§ **Available data**
Protein: Arhgap42 (Rho GTPase activating protein 42)
Species: Mus musculus
Database: PhosphoSitePlus regulatory sites
Protein type: GAP; GAP, Rac/Rho
UniProt: B2RQE8

Modified sites with a known effect (1):
- Y342 phosphorylation: MDGKEPIyTLPAIIS | process: cell cycle regulation; cell motility, altered | PMID 18515860
MNXR145661: D-Mannitol exchange

Reaction: D-mannitol (MNXM1104590) [side 1] = D-mannitol (MNXM1104590) [side 2]
Mass and charge balanced. Transport between compartments.

The same reaction in each source database:
- BiGG EX_mnl_e (D-Mannitol exchange): D-Mannitol [model boundary] = D-Mannitol [extracellular]
- BiGG MNLtex (Mannitol transport via diffusion (extracellular to periplasm)): D-Mannitol [periplasm] = D-Mannitol [extracellular]
- Rhea 81355: D-mannitol(in) = D-mannitol(out)
- ModelSEED rxn08950 (mannitol transport via diffusion (extracellular to periplasm); MNLtex; mannitol transport via diffusion): D-Mannitol [inside] = D-Mannitol [outside]
- ModelSEED rxn28589 (RXN0-1683.ce.maizeexp.MANNITOL_MANNITOL; mannitol transport via diffusion): D-Mannitol [outside] = D-Mannitol [inside]
- ModelSEED rxn38749 (TRANS-RXNBWI-115506.cd.maizeexp.MANNITOL_MANNITOL; mannitol transport via diffusion): D-Mannitol [inside] = D-Mannitol [outside]
- VMH MNLtex: D-Mannitol [extracellular] => D-Mannitol [periplasm]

§ **The task**
Where the string "MNLtex" appears in a line of the entries, that line counts; state the total number of such lines and nothing else.

§ **Solution**
3